Llamado a estar ahí, con los preferidos del Padre, se siente el padre Ángel Iglesias. Este sacerdote y misionero nacido en Valladolid hace 74 años e incardinado en Madrid, conoce a la perfección el peso el dolor y el latir de las heridas. Sus 50 años como sacerdote de Jesucristo, y 48 de ellos vividos, gota a gota, como misionero, confeccionan el brillo y la pasión de su mirada. «Yo solo acabo de empezar», confiesa, una y otra vez, «y a pesar de los primeros años, de las dudas y de las desconfianzas por las que pasé, estoy deseando volver» porque «en África soy inmensamente feliz».

Así nos recibe a las puertas de la parroquia Virgen de la Paloma y San Pedro el Real. Sonriente, a tan solo un mes de que vuelva al continente que duele y sana a partes iguales, allí donde la vida reparte las sonrisas que a cualquier corazón llagado le faltan. Porque sonreír es necesario para el alma, como recuerdan las manos gastadas de este misionero neocatecumenal; manos que hablan de tú a tú, como él quiere que le recuerden. Y solo la sonrisa cura cuando solo quedan el frío y la soledad de la noche.


¿Cómo nació su vocación?

Mi vocación se la debo a mi padre. Él era policía nacional y, cada vez que le ascendían, le trasladaban de ciudad. Tras algunos años viviendo en diferentes sitios, me dijo que fuera al seminario, donde iba a estar recogido y bien cuidado. Yo, en realidad, no tenía ni idea, ni tampoco muchas ganas de ser cura. En realidad, no tenía ninguna. Empecé el Seminario Menor y Mayor en Valladolid. Tras un tiempo, venían misioneros a proyectarnos películas de las misiones, y ahí empecé a aficionarme por aquel mundo. Los que más me gustaban eran los Padres Blancos, porque vestían como los hippies de aquel tiempo. Entré, de hecho, sin conocer mucho su espiritualidad… Estuve en Francia y en Inglaterra estudiando y, tras mi ordenación sacerdotal, que fue en Logroño en 1969, me destinaron a Tanzania en 1971. Estuve cinco años como padre blanco, y ahí comencé como presbítero itinerante en el Camino Neocatecumenal. En total, he estado en ocho naciones de África: Zambia, Costa de Marfil, Ruanda, Burundi, Etiopía, Eritrea, Kenia y Tanzania.
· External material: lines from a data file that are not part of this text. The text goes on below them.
One subsystem of KBase model GCF_000510265.1, a genome-scale metabolic model of Candidatus Endolissoclinum faulkneri L5: 11 reactions and 11 genes.
The model file names no subsystems; reactions are grouped by the subsystem or pathway that their identifiers have in BiGG, VMH, KEGG or MetaCyc.

1. 5-Amino-2-oxopentanoate:2-oxoglutarate aminotransferase, EC 2.6.1.9
   2-Oxoglutarate + L-histidinol-phosphate <-> L-Glutamate + imidazole acetol-phosphate  (cytosol)
   Genes: P856_RS02090

2. 1-(5-phospho-D-ribosyl)-ATP:diphosphate phospho-alpha-D-ribosyl-transferase, EC 2.4.2.17
   ATP + PRPP -> PPi + H+ + Phosphoribosyl-ATP  (cytosol)
   Genes: P856_RS00960 or P856_RS00440

3. Phosphoribosyl-ATP pyrophosphohydrolase, EC 3.6.1.31
   H2O + Phosphoribosyl-ATP -> PPi + 2 H+ + Phosphoribosyl-AMP  (cytosol)
   Genes: P856_RS00845 and P856_RS00535

4. 1-(5-phospho-D-ribosyl)-AMP 1,6-hydrolase, EC 3.5.4.19
   H2O + Phosphoribosyl-AMP <-> phosphoribosylformiminoaicar-phosphate  (cytosol)
   Genes: P856_RS00845 and P856_RS00535

5. N-(5'-Phospho-D-ribosylformimino)-5-amino-1- (5''-phospho-D-ribosyl)-4-imidazolecarboxamide ketol-isomerase, EC 5.3.1.16
   H+ + phosphoribosylformiminoaicar-phosphate <-> phosphoribulosylformimino-AICAR-phosphate  (cytosol)
   Genes: P856_RS00525

6. Imidazole-glycerol-3-phosphate synthase, EC 2.4.2.-, 4.1.3.-, 4.3.2.10
   L-Glutamine + phosphoribulosylformimino-AICAR-phosphate -> L-Glutamate + 2 H+ + D-erythro-imidazol-glycerol-phosphate + AICAR  (cytosol)
   Genes: P856_RS00530 and P856_RS00100

7. D-erythro-1-(Imidazol-4-yl)glycerol 3-phosphate hydro-lyase, EC 4.2.1.19
   D-erythro-imidazol-glycerol-phosphate -> H2O + imidazole acetol-phosphate  (cytosol)
   Genes: P856_RS00095

8. Imidazole acetaldehyde:NAD+ oxidoreductase, EC 1.2.1.3
   H2O + NAD + Imidazole acetaldehyde -> NADH + 2 H+ + 4-Imidazoleacetate  (cytosol)
   Genes: P856_RS03165

9. L-Histidinol-phosphate phosphohydrolase, EC 3.1.3.15
   H2O + L-histidinol-phosphate -> Phosphate + L-Histidinol  (cytosol)

10. L-Histidinol:NAD+ oxidoreductase, EC 1.1.1.23
   NAD + L-Histidinol <-> NADH + H+ + L-Histidinal  (cytosol)
   Genes: P856_RS00965

11. L-Histidinal:NAD+ oxidoreductase, EC 1.1.1.23
   H2O + NAD + L-Histidinal -> NADH + 2 H+ + L-Histidine  (cytosol)
   Genes: P856_RS00965

Genes: P856_RS02090, P856_RS00960, P856_RS00440, P856_RS00965, P856_RS00845, P856_RS00535, P856_RS00525, P856_RS00530, P856_RS00100, P856_RS03165, P856_RS00095

Subsystem: Histidine metabolism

48 años entregados, en cuerpo y alma, al Señor. Toda una vida dedicada a África. ¿De qué manera ha visto allí el rostro de Jesús?

Los misioneros son un testimonio de que Dios no se ha olvidado de aquella gente. Y ha mandado personas que los ayudan de diversos modos: construcción, hospitales, proyectos de agricultura… Pero, sobre todo, les ayudan a curar las heridas más profundas que tienen. En África muchas veces se mueren de hambre por las divisiones que hay entre diferentes tribus, odios, envidias, prejuicios… Allí he visto un pueblo como oveja sin pastor, pero un pueblo bueno y receptivo. Y he contemplado el rostro de Dios en el sentido de que estaban esperando una ayuda, y que siempre me han aceptado muy bien. Yo me he sentido en África como en mi propia casa.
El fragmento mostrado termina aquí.